The Department of Homeland Security wrongly second-guessed the federal labor department in denying an application by a mental health residential care group – Hoosier Care Inc. – asking for labor certification and immigrant visas for two Filipinos, the 7th Circuit Court of Appeals ruled today.
An eight-page opinion in Hoosier Care Inc. v. Michael Chertoff, Secretary of Homeland Security, et al., comes from a decision last year in the U.S. District Court for the Central District of Illinois.
Hoosier Care, a non-profit organization that operates in both Illinois and Indiana, wanted to hire two Filipinos without American citizenship to be staff members to help take care of disabled adults and children at one of its Illinois facilities. They were to be "developmental disability specialists," the suit says. In order to hire them, the company had to first receive alien labor certification before being able to obtain immigrant visas for the pair.
The Department of Labor granted the certification after receiving information that the two met education requirements, but the Homeland Security ;s U.S. Citizenship and Immigration Services agency later rejected the petition to classify the two eligible for "employer-based" immigration status. An Illinois District Court ruled against Hoosier Care in its challenge of the decision.
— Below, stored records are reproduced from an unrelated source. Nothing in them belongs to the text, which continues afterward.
One subsystem of filtered-Reactions.tbl (DriesClose/Validation-PaRMMoSaHN), a genome-scale metabolic model of an organism or community that the file does not name: 6 reactions and 1 gene.

1. Androsterone:NAD+ oxidoreductase, EC 1.1.1.213
   NAD + Androsterone ⇌ H+ + NADH + Androstanedione  (cytosol)
   Genes: MAHDIM_01965
   KEGG R02476; MetaNetX MNXR107533

2. Androsterone:NADP+ oxidoreductase, EC 1.1.1.213
   NADP + Androsterone ⇌ H+ + NADPH + Androstanedione  (cytosol)
   Genes: MAHDIM_01965
   KEGG R02477; MetaNetX MNXR107534

3. 3alpha,7alpha-Dihydroxy-5beta-cholestane:NAD+ oxidoreductase (B-specific), EC 1.1.1.213
   NAD + 5beta-Cholestane-3alpha,7alpha-diol ⇌ H+ + NADH + 7alpha-Hydroxy-5beta-cholestan-3-one  (cytosol)
   Genes: MAHDIM_01965
   KEGG R04818; MetaNetX MNXR109139

4. 3alpha,7alpha-Dihydroxy-5beta-cholestane:NADP+ oxidoreductase (B-specific), EC 1.1.1.213
   NADP + 5beta-Cholestane-3alpha,7alpha-diol ⇌ H+ + NADPH + 7alpha-Hydroxy-5beta-cholestan-3-one  (cytosol)
   Genes: MAHDIM_01965
   KEGG R04819; MetaNetX MNXR109140

5. 3alpha,7alpha,12alpha-Trihydroxy-5beta-cholestane:NAD+ oxidoreductase (B-specific), EC 1.1.1.213
   NAD + 3alpha,7alpha,12alpha-Trihydroxycoprostane ⇌ H+ + NADH + 7alpha,12alpha-Dihydroxy-5beta-cholestan-3-one  (cytosol)
   Genes: MAHDIM_01965
   KEGG R04824; MetaNetX MNXR109142

6. 3alpha,7alpha,12alpha-Trihydroxy-5beta-cholestane:NADP+ oxidoreductase (B-specific), EC 1.1.1.213
   NADP + 3alpha,7alpha,12alpha-Trihydroxycoprostane ⇌ H+ + NADPH + 7alpha,12alpha-Dihydroxy-5beta-cholestan-3-one  (cytosol)
   Genes: MAHDIM_01965
   KEGG R04825; MetaNetX MNXR109143

Subsystem: testosterone and androsterone degradation to androstendione
One subsystem of AGORA 1.03 Kocuria palustris PEL, a genome-scale metabolic model of Kocuria palustris PEL: 34 reactions and 28 genes.

reaction | equation | compartment | EC | gene rule | PMID
3-hydroxyisobutyryl-CoA hydrolase | (S)-3-Hydroxyisobutyryl-CoA + H2O -> 3-hydroxy-2-methylpropanoate + CoA + H+ | cytosol | 3.1.2.4 | g.25806.CDS.565 or g.25806.CDS.565 | -
3 hydroxyisobutyrate dehydrogenase | 3-hydroxy-2-methylpropanoate + NAD+ -> 2-methyl-3-oxopropanoate + H+ + NADH | cytosol | - | g.25806.CDS.831 or g.25806.CDS.1954 | -
methylmalonate-semialdehyde dehydrogenase | 2-methyl-3-oxopropanoate + CoA + NAD+ -> CO2 + NADH + Propanoyl-CoA | cytosol | 1.2.1.27 | g.25806.CDS.12 | -
3-methylbutanoyl-CoA:enzyme N6-(dihydrolipoyl)lysine | dihydrolipoamide + Isovaleryl-CoA <-> S-(2-Methylbutanoyl)-dihydrolipoamide + CoA | cytosol | - | g.25806.CDS.1743 | -
(S)-2-methylbutanoyl-CoA:enzyme N6-(dihydrolipoyl)lysine S-(2-methylbutanoyl)transferase | 2-methylbutanoyl-CoA(4-) + dihydrolipoamide <-> S-(2-Methylbutanoyl)-dihydrolipoamide + CoA | cytosol | - | g.25806.CDS.1743 | -
dihydroxy-acid dehydratase (2,3-dihydroxy-3-methylbutanoate) | (R)-2,3-Dihydroxy-3-methylbutanoate -> 3-methyl-2-oxobutanoate + H2O | cytosol | 4.2.1.9 | 1236550.3.peg.504 | -
3-methyl-2-oxobutanoate synthase | 3-Carboxy-3-hydroxy-4-methylpentanoate + CoA + H+ <-> 3-methyl-2-oxobutanoate + Acetyl-CoA + H2O | cytosol | - | 1236550.3.peg.52 | -
2-oxoisovalerate dehydrogenase (acylating; 3-methyl-2-oxobutanoate) | 3-methyl-2-oxobutanoate + CoA + NAD+ -> CO2 + isobutyryl-CoA(4-) + NADH | cytosol | 1.2.1.25 | - | -
acyl-CoA dehydrogenase (Isobutiryl-CoA) | 2 isobutyryl-CoA(4-) + O2 -> 2 2-Methylprop-2-enoyl-CoA + 2 H2O | cytosol | 1.3.99.2 | g.25806.CDS.1883 | -
2-Methylpropanoyl-coa[c]:(acceptor) 2,3-oxidoreductase | FAD + isobutyryl-CoA(4-) <-> 2-Methylprop-2-enoyl-CoA + FADH2 | cytosol | - | g.25806.CDS.1468 | -
2-methylpropanoyl-coa[c]:enzyme N6-(dihydrolipoyl)lysine | dihydrolipoamide + isobutyryl-CoA(4-) <-> S-(2-Methylpropanoyl)-dihydrolipoamide + CoA | cytosol | - | g.25806.CDS.1743 | -
Valine Transaminase | 2-Oxoglutarate + L-valine <-> 3-methyl-2-oxobutanoate + L-glutamate(1-) | cytosol | 2.6.1.42, 2.6.1.6 | 1236550.3.peg.1651 | -
Isoleucine Transaminase | 2-Oxoglutarate + L-isoleucine <-> 3-methyl-2-oxopentanoate + L-glutamate(1-) | cytosol | 2.6.1.42 | 1236550.3.peg.1651 | -
2-oxoisovalerate dehydrogenase (acylating; 3-methyl-2-oxopentanoate) | 3-methyl-2-oxopentanoate + CoA + NAD+ -> 2-methylbutanoyl-CoA(4-) + CO2 + NADH | cytosol | 1.2.1, 1.2.1.25 | - | -
(S)-2-methylbutanoyl-coa[c]:acceptor 2,3-oxidoreductase | 2-methylbutanoyl-CoA(4-) + FAD <-> 2-methylcrotonoyl-CoA(4-) + FADH2 | cytosol | - | g.25806.CDS.1468 | -
(S)-2-methylbutanoyl-CoA:oxygen 2,3-oxidoreductase | 2 2-methylbutanoyl-CoA(4-) + O2 -> 2 2-methylcrotonoyl-CoA(4-) + 2 H2O | cytosol | 1.3.99.2 | g.25806.CDS.1883 | -
Leucine Transaminase | 2-Oxoglutarate + L-leucine <-> 4-methyl-2-oxopentanoate + L-glutamate(1-) | cytosol | 2.6.1.42, 2.6.1.6, 2.6.1.67 | 1236550.3.peg.1651 | -
3-isopropylmalate dehydrogenase (EC 1.1.1.85) | 3-Carboxy-2-hydroxy-4-methylpentanoate + NAD+ <-> 3-Carboxy-4-methyl-2-oxopentanoate + H+ + NADH | cytosol | - | 1236550.3.peg.1650 | -
2-Oxo-4-methyl-3-carboxypentanoate decarboxylation | 3-Carboxy-4-methyl-2-oxopentanoate + H+ -> 4-methyl-2-oxopentanoate + CO2 | cytosol | 1.1.1.85 | g.25806.CDS.1502 | -
3-isopropylmalate dehydratase | 3-Carboxy-2-hydroxy-4-methylpentanoate <-> 2-Isopropylmaleate + H2O | cytosol | 4.2.1.33 | 1236550.3.peg.1657 or 1236550.3.peg.1658 | -
2-isopropylmalate hydratase | 2-Isopropylmaleate + H2O <-> 3-Carboxy-3-hydroxy-4-methylpentanoate | cytosol | 4.2.1.33 | g.25806.CDS.1021 or g.25806.CDS.1146 or (g.25806.CDS.1146 and g.25806.CDS.1021) | -
ketol-acid reductoisomerase (2,3-dihydroxy-3-methylbutanoate) | (R)-2,3-Dihydroxy-3-methylbutanoate + NADP+ <-> (S)-2-Acetolactate + H+ + NADPH | cytosol | 1.1.1.383, 1.1.1.86 | 1236550.3.peg.1647 | -
2-Acetolactate pyruvate-lyase (carboxylating) | (S)-2-Acetolactate + Thiamine diphosphate <-> Hydroxy ethyl Thiamin diphosphate + pyruvate | cytosol | 2.2.1.6 | 1236550.3.peg.1645 or 1236550.3.peg.1646 | -
(S)-2-Aceto-2-hydroxybutanoate pyruvate-lyase (carboxylating) | 2-Oxobutanoate + Hydroxy ethyl Thiamin diphosphate <-> (S)-2-Aceto-2-hydroxybutanoate + Thiamine diphosphate | cytosol | - | 1236550.3.peg.1645 or 1236550.3.peg.1646 | -
(S)-2-Aceto-2-hydroxybutanoate isomerase | (S)-2-Aceto-2-hydroxybutanoate <-> (R)-3-Hydroxy-3-methyl-2-oxopentanoate | cytosol | - | g.25806.CDS.1892 or g.25806.CDS.1892 | -
(R)-2,3-Dihydroxy-3-methylpentanoate:NADP+ oxidoreductase | (R)-2,3-Dihydroxy-3-methylpentanoate + NADP+ <-> (R)-3-Hydroxy-3-methyl-2-oxopentanoate + H+ + NADPH | cytosol | - | g.25806.CDS.1892 or g.25806.CDS.1892 | -
ketol-acid reductoisomerase (2-Acetolactate) | (S)-2-Aceto-2-hydroxybutanoate + H+ + NADPH <-> (R)-2,3-Dihydroxy-3-methylpentanoate + NADP+ | cytosol | 1.1.1.86 | 1236550.3.peg.1647 | -
Dihydroxy-acid dehydratase (2,3-dihydroxy-3-methylpentanoate) | (R)-2,3-Dihydroxy-3-methylpentanoate -> 3-methyl-2-oxopentanoate + H2O | cytosol | 4.2.1.9 | 1236550.3.peg.504 | -
pyruvatethiamin diphosphate acetaldehydetransferase | H+ + pyruvate + Thiamine diphosphate -> CO2 + Hydroxy ethyl Thiamin diphosphate | cytosol | - | 1236550.3.peg.1645 or 1236550.3.peg.1646 | -
Lipoamide synthase | S-Acetyldihydrolipoamide + Thiamine diphosphate -> Hydroxy ethyl Thiamin diphosphate + lipoamide | cytosol | - | g.25806.CDS.1158 or (g.25806.CDS.117 and g.25806.CDS.253) | -
(S)-2-Acetolactate isomerase | (S)-2-Acetolactate <-> 2-Oxo-3-hydroxyisovalerate | cytosol | - | g.25806.CDS.1892 | -
ketol-acid reductoisomerase (2,3-dihydroxy-3-methylbutanoate) | (R)-2,3-Dihydroxy-3-methylbutanoate + NADP+ <-> 2-Oxo-3-hydroxyisovalerate + H+ + NADPH | cytosol | - | 1236550.3.peg.1647 | -
2-Methylacetyl-CoA thiolase | 2-methylacetoacetyl-CoA(4-) + CoA -> Acetyl-CoA + Propanoyl-CoA | cytosol | 2.3.1.16, 2.3.1.9 | g.25806.CDS.1996 or g.25806.CDS.1390 or g.25806.CDS.1498 or g.25806.CDS.437 or g.25806.CDS.1576 | -
methylmalonate-semialdehyde dehydrogenase (malonic semialdehyde) | CoA + 3-oxopropanoate + NAD+ -> Acetyl-CoA + CO2 + NADH | cytosol | 1.2.1, 1.2.1.18, 1.2.1.27 | g.25806.CDS.12 | -

Genes: g.25806.CDS.1892, g.25806.CDS.1743, g.25806.CDS.1468, g.25806.CDS.565, 1236550.3.peg.52, 1236550.3.peg.1645, 1236550.3.peg.1646, g.25806.CDS.1883, 1236550.3.peg.504, g.25806.CDS.831, g.25806.CDS.1954, 1236550.3.peg.1651, 1236550.3.peg.1650, 1236550.3.peg.1657, 1236550.3.peg.1658, g.25806.CDS.1021, g.25806.CDS.1146, 1236550.3.peg.1647, g.25806.CDS.1158, g.25806.CDS.117, g.25806.CDS.253, g.25806.CDS.1996, g.25806.CDS.1390, g.25806.CDS.1498, g.25806.CDS.437, g.25806.CDS.1576, g.25806.CDS.12, g.25806.CDS.1502

Subsystem: Valine, leucine, and isoleucine metabolism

However, the three judge panel – Judges Richard Posner, Ilana Rovner and Diane Sykes – reversed the decision and remanded it to the Department of Homeland Security for further proceedings, essentially arguing that the labor department has jurisdiction here and not homeland security officials.
In the decision, Judge Posner wrote, "But the Department of Homeland Security does not argue that in conducting such and investigation in this case it was simply doing the Labor Department 's work for it. If it wants to do that, it will have to change its regulations and probably also persuade Congress to change the statute."